Есть народная песня про мальчика, типично русская.
Кузнецов зачитал один из вариантов исторической песни «Татарский полон». Кузнецовского варианта я не нашел. Привожу другой вариант этой песни.
На дуваньице дуван дуванился,
Доставалась ему да теща зятелку.
Он повез ее да во дикую степь,
Он привез жены да с Руси Русскую,
С Руси русскую да полоняночку:
«От привез тебе, да тебе нянечку.
Ты заставь ее три дела делати:
Как перво дело, да ей куделю прясть,
Как второ дело, да ей гусей пасти,
Как третьё дело, да ей дитю качать».
Она сидит, руками она кудель прядёт;
Она глазами, сидит, она гусей пасёт;
Она ногами, сидит, она дитю качат
«Уж ты бай, баю, да злой татарчёнок!
Уж ты бай, баю, да ты татарский сын,
Уж ты бай, баю, да ты русёночек,
Уж ты бай, баю, да будешь внученок —
Как твоя-то мать да мне родная дочь,
В парной байны я да с ею мылася,
Я признала в ей да две приметочки:
Как перва приметка – в груди родименка,
Как друга приметка – в ноги нет мизенчика».
Услыхали тут да девки сенные
Рассказали ей, да чо они слышали:
«Государыня наша барыня,
Полоняночка с Руси русская,
Она сидит, руками она кудель прядет;
Она глазами, сидит, она гусей пасет;
Она ногами, сидит, она дитю качат,
Она качат дитю, ещё прибайкиват:
«Уж ты бай, баю, да злой татарченок,
Уж ты бай, баю, да ты татарский сын,
Уж ты бай, баю, да ты русеночек,
Уж ты бай, баю, да будешь внученок —
Как твоя-то мать да мне родная дочь,
Я признала в ей да две приметочки:
Как перва приметка – в груди родименка,
Как втора приметка – в ноги нет мизенчика».

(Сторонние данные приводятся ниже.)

- benzaldehyde dehydrogenase (NAD+) (EC 1.2.1.28) [Homo sapiens ALDH1A1, ALDH1B1, ALDH3A1, ALDH3B1; Mus musculus Aldh1a1, Aldh1b1, Aldh3a1, Aldh3b1; Bacillus subtilis subsp. subtilis str. 168 yfmT]; aldehyde dehydrogenase (NAD+) (EC 1.2.1.3) [Homo sapiens ALDH1A1, ALDH1B1, ALDH3A2, ALDH3B2, ALDH7A1, ALDH9A1, ALDH2; Mus musculus Aldh1a1, Aldh1a7, Aldh1b1, Aldh3a2, Aldh3b2, Aldh3b3, Aldh7a1, Aldh9a1, Aldh2; Saccharomyces cerevisiae S288C ALD2, ALD3, HFD1; Arabidopsis thaliana ALDH22A1, ALDH2B4, ALDH2B7, ALDH2C4, ALDH3F1, ALDH3H1, ALDH3I1, ALDH7B4; Bacillus subtilis subsp. subtilis str. 168 ywdH, aldX, dhaS, aldY]: perillaldehyde + NAD+ + H2O = perillic acid + NADH
   note: natural substrates
   ids: KEGG R06366; MetaCyc RXN-14280; BRENDA BS258079
- limonene-1,2-epoxide hydrolase (EC 3.3.2.8): limonene-1,2-epoxide + H2O = limonene-1,2-diol
   note: Involved in the monoterpene degradation pathway of the actinomycete Rhodococcus erythropolis.  The enzyme hydrolyzes several alicyclic and 1-methyl-substituted epoxides, such as 1-methylcyclohexene oxide, indene oxide and cyclohexene oxide.  It differs from the previously described epoxide hydrolases (EC 3.3.2.3, EC 3.3.2.4, EC 3.3.2.6, and EC 3.3.2.7) as it is not inhibited by 2-bromo-4'-nitroacetophenone, diethyl pyrocarbonate, 4-fluorochalcone oxide or 1,10-phenanthroline.; natural substrates
   ids: KEGG R05784; MetaCyc 3.3.2.8-RXN,RXN-9412; BRENDA BS378705
- dihydrocarveol dehydrogenase (EC 1.1.1.296): (1R,2R,4R)-dihydrocarveol + NAD+ = (1R,4R)-dihydrocarvone + NADH + H+
   note: natural substrates
   ids: KEGG R06376; MetaCyc RXN-9424; BRENDA BS395039
- dihydrocarveol dehydrogenase (EC 1.1.1.296): (1R,2S,4R)-neo-dihydrocarveol + NAD+ = (1R,4R)-dihydrocarvone + NADH + H+
   note: natural substrates
   ids: KEGG R06378; MetaCyc RXN-9392; BRENDA BS395042
- dihydrocarveol dehydrogenase (EC 1.1.1.296): (1S,2R,4R)-neoisodihydrocarveol + NAD+ = (1S,4R)-iso-dihydrocarvone + NADH + H+
   note: natural substrates
   ids: KEGG R06384; MetaCyc RXN-9434; BRENDA BS395049
- dihydrocarveol dehydrogenase (EC 1.1.1.296): (1S,2S,4R)-iso-dihydrocarveol + NAD+ = (1S,4R)-iso-dihydrocarvone + NADH + H+
   note: natural substrates
   ids: KEGG R06382; MetaCyc RXN-9433; BRENDA BS395050
- (S)-limonene 6-monooxygenase (EC 1.14.14.51) [Homo sapiens CYP2C9, CYP2C19]: (S)-limonene + [reduced NADPH-hemoprotein reductase] + O2 = (-)-trans-carveol + [oxidized NADPH-hemoprotein reductase] + H2O
   note: natural substrates, generic, protein
   ids: KEGG R02468; BRENDA BR36764
- (S)-limonene 7-monooxygenase (EC 1.14.14.52) [Homo sapiens CYP2C9, CYP2C19]: (S)-limonene + [reduced NADPH-hemoprotein reductase] + O2 = (-)-perillyl alcohol + [oxidized NADPH-hemoprotein reductase] + H2O
   note: natural substrates, generic, protein
   ids: KEGG R02470; BRENDA BR36765
- limonene 1,2-monooxygenase (EC 1.14.13.107): (S)-Limonene + NADPH + Oxygen + H+ <=> (4S)-Limonene-1,2-epoxide + NADP+ + H2O
   note: NADH (see R09385); natural substrates
   ids: KEGG R09389; MetaCyc RXN-9409
- limonene 1,2-monooxygenase (EC 1.14.13.107): (S)-Limonene + NADH + H+ + Oxygen <=> (4S)-Limonene-1,2-epoxide + NAD+ + H2O
   note: NADPH (see R09389); natural substrates
   ids: KEGG R09385; MetaCyc RXN-9409_WOP
- (R)-limonene 6-monooxygenase (EC 1.14.14.53) [Homo sapiens CYP2C9, CYP2C19]: (R)-limonene + [reduced NADPH-hemoprotein reductase] + O2 = (+)-trans-carveol + [oxidized NADPH-hemoprotein reductase] + H2O
   note: natural substrates, generic, protein
   ids: KEGG R06119; BRENDA BR47606
- limonene 1,2-monooxygenase (EC 1.14.13.107): (R)-limonene + NADPH + H+ + O2 = 1,2-epoxymenth-8-ene + NADP+ + H2O
   note: natural substrates
   ids: KEGG R09393; MetaCyc RXN-9407; BRENDA BR49012
- limonene 1,2-monooxygenase (EC 1.14.13.107): (R)-limonene + NADH + H+ + O2 = 1,2-epoxymenth-8-ene + NAD+ + H2O
   note: natural substrates
   ids: KEGG R06398; MetaCyc RXN-9407_WOP; BRENDA BR49012_WOP
- monoterpene epsilon-lactone hydrolase (EC 3.1.1.83): 4-isopropenyl-7-methyloxepan-2-one + H2O = 6-hydroxy-3-isopropenylheptanoate
   note: natural substrates
   ids: KEGG R06392; MetaCyc RXN-9393; BRENDA BR48911
Kinetic measurements of one enzymatic reaction
Homo sapiens: S-methyl-5'-thioadenosine phosphorylase (EC 2.4.2.28), MTAP (Q13126). Source: Purification and characterization of 5'-deoxy-5'-methylthioadenosine (MTA) phosphorylase from human liver (PMID 1903946).
  - forward direction; tissue liver; pH 7.4, 37 °C; Km(5'-Deoxyadenosine) 3.1e-06 ± 3e-07 M

Reaction: Phosphate + 5'-Deoxyadenosine <-> Adenine + 5-Deoxy-D-ribose 1-phosphate (SABIO-RK)
MetaNetX Reaction: MNXR131666
Rbbp8 (MGI:MGI:2442995)
GO-CAM causal activity model. Organism: Mus musculus.

Annotated activities:
- Rbbp8 acts causally upstream of or within G1/S transition of mitotic cell cycle [PMID 15831459]
- Rbbp8 acts causally upstream of or within blastocyst hatching [PMID 15831459]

Прибежала тут да дочка к матери,
Во резвы ноги да повалилася:
«Ты прости, мати, да не признала тя,
Семи лет была да во полон взята!
Ты бери, мати, да золоты ключи,
Отмыкай, мати, шкапы зеркальчаты,
Ты бери, мати, да золоту казну,
Золоту казну да безрасчётную,
Безрасчётную, да сколько надобно,
Ты поди, мати, да на конюшен двор,
Ты бери, мати, коней езжалыих,
Коней езжалыих, да самолучшиих,
Поезжай, мати, да на святую Русь!» —
«Мне не надо твои да золоты ключи,
Мне не надо твоя да золота казна,
Мне не надо твоих коней езжалыих
Коней езжалыих, да самолучшиих,
Не поеду я да на святую Русь,
Я с тобой, дитя, не расстануся!»
Это народная песня. Тот, кто обвиняет русских в шовинизме, тот в русских ничего не понимает!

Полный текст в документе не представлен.